Instructions for the task
Show the lines below where "small" occurs.

Information provided
Pathway: RNA polymerase - Caproicibacter fermentans
KEGG pathway cfem03020
Organism: Caproicibacter fermentans (Prokaryotes > Bacteria > Clostridia > Caproicibacter)
Class: Genetic Information Processing > Transcription

[Genes]
rpoB (HCR03_03005): DNA-directed RNA polymerase subunit beta [K03043; EC 2.7.7.6]
rpoC (HCR03_03000): DNA-directed RNA polymerase subunit beta' [K03046; EC 2.7.7.6]
HCR03_10305: DNA-directed RNA polymerase subunit alpha [K03040; EC 2.7.7.6]
HCR03_03415: DNA-directed RNA polymerase subunit omega [K03060; EC 2.7.7.6]
  115483674: 5S ribosomal RNA [K01981]
  115483675: 5S ribosomal RNA [K01981]
  115483676: 5S ribosomal RNA [K01981]
  115483677: 5S ribosomal RNA [K01981]
  115483678: 5S ribosomal RNA [K01981]
  115483679: 5S ribosomal RNA [K01981]
  115483680: 5S ribosomal RNA [K01981]
  115483681: 5S ribosomal RNA [K01981]
  115483682: 5S ribosomal RNA [K01981]
  115483683: 5S ribosomal RNA [K01981]
  115483684: 5S ribosomal RNA [K01981]
  115483685: 5S ribosomal RNA [K01981]
  115483686: 5S ribosomal RNA [K01981]
  115483687: 5S ribosomal RNA [K01981]
  111595596: small nucleolar RNA U3 [K14483]
  111595597: small nucleolar RNA U3 [K14483]
  111604596: small nucleolar RNA U3 [K14483]

Name of this pathway: Ribosome biogenesis in eukaryotes - Drosophila hydei
KEGG pathway dhe03008
Class: Genetic Information Processing > Translation
Anaplerotic Reactions in Methylomicrobium alcaliphilum 20Z
Subsystem of EMBL GEMs Methylomicrobium alcaliphilum 20Z, a genome-scale metabolic model of Methylomicrobium alcaliphilum 20Z. It holds 3 reactions and 2 genes.
The model file names no subsystems; reactions are grouped by the subsystem or pathway that their identifiers have in BiGG, VMH, KEGG or MetaCyc.

1. Malic enzyme (NAD), EC 1.1.1.39
   L-Malate + NAD+ -> CO2 + NADH + Pyruvate  (cytosol)
   Genes: WP_014147612.1

2. Inorganic diphosphatase, EC 3.6.1.1
   H2O + Diphosphate -> H+ + 2 Phosphate  (cytosol)
   Genes: WP_014147952.1

3. Inorganic triphosphatase, EC 3.6.1.25
   H2O + Inorganic triphosphate -> H+ + Phosphate + Diphosphate  (cytosol)
   Genes: WP_014147952.1

Genes: WP_014147612.1, WP_014147952.1
Pavir.5KG684600, Pavir.5KG608400, Pavir.J371200, Pavir.6KG023200, Pavir.2KG121200, Pavir.5KG620900, Pavir.3KG524800, Pavir.5KG501900, Pavir.2KG485700, Pavir.1KG493800, Pavir.3KG231400, Pavir.J481400, Pavir.7KG113400, Pavir.6NG291500, Pavir.2NG520600, Pavir.8KG050900, Pavir.2NG606700, Pavir.1KG515500, Pavir.2NG210600, Pavir.J616700, Pavir.4KG253000, Pavir.5KG447800, Pavir.2KG524800, Pavir.2NG635700, Pavir.5NG001100,
Pavir.J403400, Pavir.5KG627500, Pavir.1NG074000, Pavir.9NG619100, Pavir.6KG094000, Pavir.J238400, Pavir.2NG026500, Pavir.5KG545300, Pavir.5NG644200, Pavir.7KG373100, Pavir.2NG275100, Pavir.J556500, Pavir.7KG356300, Pavir.6KG316100, Pavir.J567500, Pavir.1KG450300, Pavir.4KG016300, Pavir.5KG095900, Pavir.J606300, Pavir.7KG256600, Pavir.4KG353200, Pavir.5KG209600, Pavir.1NG288000, Pavir.8NG253000, Pavir.6KG090000,
Pavir.1KG209500, Pavir.7NG338400, Pavir.1KG371300, Pavir.9KG016900, Pavir.6KG384100, Pavir.9NG049800, Pavir.5KG433600, Pavir.2NG142600, Pavir.1NG241900, Pavir.1KG174000, Pavir.5KG525000, Pavir.4KG254000, Pavir.5NG582400, Pavir.9NG120100, Pavir.6NG046400, Pavir.9NG185500, Pavir.9NG641500, Pavir.9NG514900, Pavir.2KG068500, Pavir.7NG154800, Pavir.5NG150400, Pavir.8NG041800, Pavir.9NG791100, Pavir.9NG060000, Pavir.7NG186700,
Pavir.1KG376200, Pavir.9NG027900, Pavir.9KG449700, Pavir.4NG007800, Pavir.5NG464400, Pavir.5KG564500, Pavir.9NG159900, Pavir.9NG688400, Pavir.6NG284000, Pavir.5KG725400, Pavir.2KG208000, Pavir.J336200, Pavir.9KG182400, Pavir.5KG752100, Pavir.9KG152100, Pavir.2NG492000, Pavir.9KG639500, Pavir.9NG153700, Pavir.2NG264600, Pavir.2NG620800, Pavir.4NG003500, Pavir.3KG554200, Pavir.1NG477000, Pavir.6NG356200, Pavir.1KG343500,
Pavir.9KG223900, Pavir.1KG338400, Pavir.5KG470100, Pavir.3KG114500, Pavir.5KG723800, Pavir.8NG074700, Pavir.5NG463900, Pavir.6NG277200, Pavir.3NG131600, Pavir.9NG305200, Pavir.J675900, Pavir.2KG304600, Pavir.4KG083300, Pavir.9KG305600, Pavir.4NG273900, Pavir.2NG392100, Pavir.5KG198000, Pavir.9NG488400, Pavir.5KG542700, Pavir.4KG266100, Pavir.9NG613300, Pavir.9NG055300, Pavir.7KG254900, Pavir.5NG488500, Pavir.6KG034600,
Pavir.4KG407100, Pavir.2KG489500, Pavir.9KG352700, Pavir.7NG199100, Pavir.7KG380100, Pavir.4KG173000, Pavir.2KG574900, Pavir.2KG379900, Pavir.3KG163000, Pavir.6NG061700, Pavir.7NG189100, Pavir.5NG504600, Pavir.4KG159100, Pavir.4KG053900, Pavir.9NG758800, Pavir.2NG062500, Pavir.J017000, Pavir.1KG417700, Pavir.3NG212300, Pavir.J574000, Pavir.8NG032900, Pavir.2KG278200, Pavir.2KG534100, Pavir.2KG448300, Pavir.6NG105900,
Pavir.6KG113500, Pavir.J536400, Pavir.7NG367400, Pavir.3KG340500, Pavir.6NG056200, Pavir.5NG622400, Pavir.6NG020600, Pavir.3NG135900, Pavir.4NG104100, Pavir.1NG319700, Pavir.1NG329100, Pavir.8KG221500, Pavir.3KG404700, Pavir.3KG192700, Pavir.5NG000400, Pavir.9NG749100, Pavir.5KG741600, Pavir.3NG023900, Pavir.8KG146400, Pavir.3KG567800, Pavir.5KG638100, Pavir.1KG555000, Pavir.6NG161800, Pavir.3KG307900, Pavir.5KG675300,
Pavir.3KG525700, Pavir.9KG348900, Pavir.9NG460600, Pavir.3KG347900, Pavir.5NG384400, Pavir.3KG400800, Pavir.6NG139500, Pavir.8KG336100, Pavir.6NG365800, Pavir.9NG701800, Pavir.2KG317800, Pavir.9NG011900, Pavir.5NG331500, Pavir.9KG506000, Pavir.3NG226500, Pavir.4KG391000, Pavir.2KG575200, Pavir.4KG004100, Pavir.2NG604200, Pavir.2NG451200, Pavir.4NG249900, Pavir.9KG309900, Pavir.1KG110100, Pavir.9KG202900, Pavir.1NG382200,
Pavir.4KG013600, Pavir.9KG236000, Pavir.3KG321100, Pavir.7KG015600, Pavir.1NG373500, Pavir.3KG296400, Pavir.1KG290300, Pavir.1NG379200, Pavir.5KG277300, Pavir.9NG295300, Pavir.1NG210700, Pavir.2NG076200, Pavir.5KG028600, Pavir.5NG597200, Pavir.9NG792700, Pavir.5KG545900, Pavir.9NG028800, Pavir.9KG601400, Pavir.7NG343200, Pavir.9KG584300, Pavir.7NG229900, Pavir.2NG457300, Pavir.5KG036600, Pavir.7KG274200, Pavir.1KG306500,
Pavir.1NG536800, Pavir.8KG390900, Pavir.8NG191200, Pavir.9NG611500, Pavir.1NG147100, Pavir.5KG680100, Pavir.5KG336600, Pavir.5KG368500, Pavir.3NG255100, Pavir.9KG501500, Pavir.5NG200700, Pavir.4KG002900, Pavir.9NG302900, Pavir.9NG277200, Pavir.7NG143500, Pavir.9NG213200, Pavir.9NG254700, Pavir.3KG373500, Pavir.9NG456400, Pavir.3KG356300, Pavir.9NG479500, Pavir.8NG016600, Pavir.2KG547700, Pavir.5NG286800, Pavir.8NG167100,
Pavir.2NG633000, Pavir.3KG074100, Pavir.5NG444300, Pavir.9NG516300, Pavir.6KG308100, Pavir.5KG603600, Pavir.9KG064400, Pavir.2NG366800, Pavir.1KG451500, Pavir.9NG699700, Pavir.9NG854600, Pavir.8KG217700, Pavir.3KG457800, Pavir.4NG165100, Pavir.2NG102200, Pavir.2KG422300, Pavir.3NG240700, Pavir.7NG163300, Pavir.9KG026000, Pavir.4KG133700, Pavir.2KG272300, Pavir.1KG269300, Pavir.2KG279300, Pavir.4NG184700, Pavir.9NG315900,
Pavir.9NG577200, Pavir.2KG446800, Pavir.6KG127600, Pavir.2NG493100, Pavir.4KG138900, Pavir.9NG692000, Pavir.7KG219700, Pavir.9KG154000, Pavir.2KG513000, Pavir.5NG058200, Pavir.J402000, Pavir.9NG849500, Pavir.5NG393000, Pavir.1KG173700, Pavir.J687500, Pavir.6NG024100, Pavir.4NG086200, Pavir.5NG127800, Pavir.4KG166600, Pavir.7NG113600, Pavir.1KG094100, Pavir.J503500, Pavir.5KG524900, Pavir.9KG375900, Pavir.2NG620600,
Pavir.6NG265300, Pavir.5KG623200, Pavir.5KG111700, Pavir.9KG456800, Pavir.9KG549900, Pavir.5KG232500, Pavir.7NG337900, Pavir.4NG277100, Pavir.9KG360400, Pavir.9KG069500, Pavir.J055900, Pavir.5NG556900, Pavir.3KG297400, Pavir.5KG781400, Pavir.9KG086600, Pavir.6KG022200, Pavir.2KG337000, Pavir.7KG139900, Pavir.8KG211000, Pavir.5NG191300, Pavir.4NG120300, Pavir.9KG552400, Pavir.5NG364900, Pavir.5KG014200, Pavir.2NG533400,
Pavir.3KG256500, Pavir.2KG572100, Pavir.6KG341800, Pavir.9KG240400, Pavir.9NG044400, Pavir.7KG354100, Pavir.5NG504700, Pavir.4KG404600, Pavir.3KG242300, Pavir.5NG454700, Pavir.7NG036900, Pavir.5NG575100, Pavir.5NG154500, Pavir.2KG360800, Pavir.2KG303900, Pavir.J373900, Pavir.1KG368100, Pavir.5NG562800, Pavir.1NG515300, Pavir.9KG440100, Pavir.1NG302800, Pavir.7NG322700, Pavir.7NG167100, Pavir.J335100, Pavir.9NG677100,
Pavir.3KG168100, Pavir.8KG397800, Pavir.7NG282100, Pavir.6NG052800, Pavir.J737800, Pavir.1NG457500, Pavir.7NG362900, Pavir.2NG627500, Pavir.9NG735600, Pavir.6NG164500, Pavir.5NG490300, Pavir.7NG335300, Pavir.9KG547900, Pavir.5KG320100, Pavir.7NG113900, Pavir.9KG435500, Pavir.2NG081400, Pavir.5NG102000, Pavir.4NG181600, Pavir.3KG308400, Pavir.7NG030000, Pavir.9KG006800, Pavir.4NG109500, Pavir.1NG281200, Pavir.2NG142100,
Pavir.2KG594000, Pavir.2NG200800, Pavir.1NG350200, Pavir.3NG138900, Pavir.1KG394000, Pavir.4KG336200, Pavir.2NG647100, Pavir.5KG356800, Pavir.5KG123200, Pavir.8KG007200, Pavir.9KG359100, Pavir.1NG321100, Pavir.7KG371600, Pavir.3KG379100, Pavir.7NG276900, Pavir.5KG620100, Pavir.2NG548900, Pavir.1KG026600, Pavir.7KG379800, Pavir.9NG600400, Pavir.8NG118600, Pavir.5NG160900, Pavir.2KG161200, Pavir.9KG491900, Pavir.9NG738800,
Pavir.4KG083400, Pavir.3NG168900, Pavir.8NG062700, Pavir.9KG124600, Pavir.5KG768100, Pavir.8NG189600, Pavir.2KG443400, Pavir.8KG009500, Pavir.2KG534700, Pavir.9KG551300, Pavir.9KG540100, Pavir.9NG117600, Pavir.8NG060400, Pavir.1KG083500, Pavir.3NG309900, Pavir.9KG629500, Pavir.8KG089200, Pavir.4NG028800, Pavir.2NG338900, Pavir.1KG412400, Pavir.5KG003900, Pavir.3KG493200, Pavir.7NG420500, Pavir.5KG710500, Pavir.7KG277600,
Pavir.5NG404500, Pavir.2NG077300, Pavir.6KG335800, Pavir.6KG397900, Pavir.9KG583200, Pavir.6KG250700, Pavir.J258300, Pavir.9NG462500, Pavir.3KG103900, Pavir.4KG390900, Pavir.8KG026900, Pavir.2NG149400, Pavir.8NG178900, Pavir.2NG550600, Pavir.1NG453200, Pavir.8NG268300, Pavir.5KG453600, Pavir.7NG087100, Pavir.5NG152100, Pavir.5KG535300, Pavir.4KG025500, Pavir.1KG313800, Pavir.J513500, Pavir.2KG140700, Pavir.5KG467200,
Pavir.9NG600800, Pavir.1KG075500, Pavir.2NG556100, Pavir.5NG263300, Pavir.9NG370500, Pavir.1KG200400, Pavir.3KG408300, Pavir.2NG523300, Pavir.7NG348400, Pavir.1NG476300, Pavir.3KG357000, Pavir.5KG093600, Pavir.8NG169400, Pavir.5NG506000, Pavir.2NG611200, Pavir.9NG771600, Pavir.7NG374200, Pavir.3KG169400, Pavir.1NG115200, Pavir.5NG451000, Pavir.4NG297700, Pavir.1NG243700, Pavir.7KG225000, Pavir.5KG013600, Pavir.5NG153400,
Pavir.3KG013000, Pavir.2NG356600, Pavir.J204700, Pavir.4NG314100, Pavir.9KG176200, Pavir.9KG540500, Pavir.7KG157400, Pavir.5KG214900, Pavir.J054800, Pavir.6KG325400, Pavir.8NG003000, Pavir.8NG343000, Pavir.J600500, Pavir.5KG490600, Pavir.9NG736500, Pavir.3NG262000, Pavir.5KG135600, Pavir.3KG396300, Pavir.1KG511100, Pavir.9NG555200, Pavir.5NG147700, Pavir.5NG191100, Pavir.9NG818600, Pavir.3KG373000, Pavir.J096000,
Pavir.6KG270700, Pavir.4KG269200, Pavir.3KG394000, Pavir.6NG019200, Pavir.1NG104500, Pavir.2NG446000, Pavir.J489700, Pavir.7KG349200, Pavir.9KG119100, Pavir.9NG272200, Pavir.4NG247200, Pavir.9NG762000, Pavir.3KG449100, Pavir.9NG423500, Pavir.3KG051800, Pavir.2NG429300, Pavir.2KG003400, Pavir.9NG438400, Pavir.9NG097300, Pavir.1KG492000, Pavir.2NG047500, Pavir.3KG177100, Pavir.9KG062500, Pavir.9NG133100, Pavir.2KG460600,
Pavir.2KG395200, Pavir.6KG276100, Pavir.4KG264200, Pavir.7NG039200, Pavir.J379300, Pavir.6NG213600, Pavir.9NG773000, Pavir.5NG032300, Pavir.1KG455500, Pavir.4KG253200, Pavir.1NG240100, Pavir.9NG751400, Pavir.9NG833900, Pavir.5KG005100, Pavir.2NG520500, Pavir.3NG163400, Pavir.9NG308200, Pavir.5NG391500, Pavir.2KG042800, Pavir.7KG360100, Pavir.9KG505400, Pavir.9KG026900, Pavir.7NG196300, Pavir.8NG093200, Pavir.9KG474200,
Pavir.5NG096800, Pavir.5KG557600, Pavir.6KG396400, Pavir.6KG244100, Pavir.7NG173900, Pavir.2NG449200, Pavir.1NG457900, Pavir.8NG322800, Pavir.3KG328800, Pavir.7KG356900, Pavir.9KG063500, Pavir.1NG366700, Pavir.6NG161600, Pavir.5NG175600, Pavir.J462500, Pavir.6NG119800, Pavir.8NG191000, Pavir.9KG371400, Pavir.7NG421800, Pavir.7KG379700, Pavir.6NG321800, Pavir.9NG332800, Pavir.J425000, Pavir.3KG015000, Pavir.7NG308500,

Output of the exercise
  111595596: small nucleolar RNA U3 [K14483]
  111595597: small nucleolar RNA U3 [K14483]
  111604596: small nucleolar RNA U3 [K14483]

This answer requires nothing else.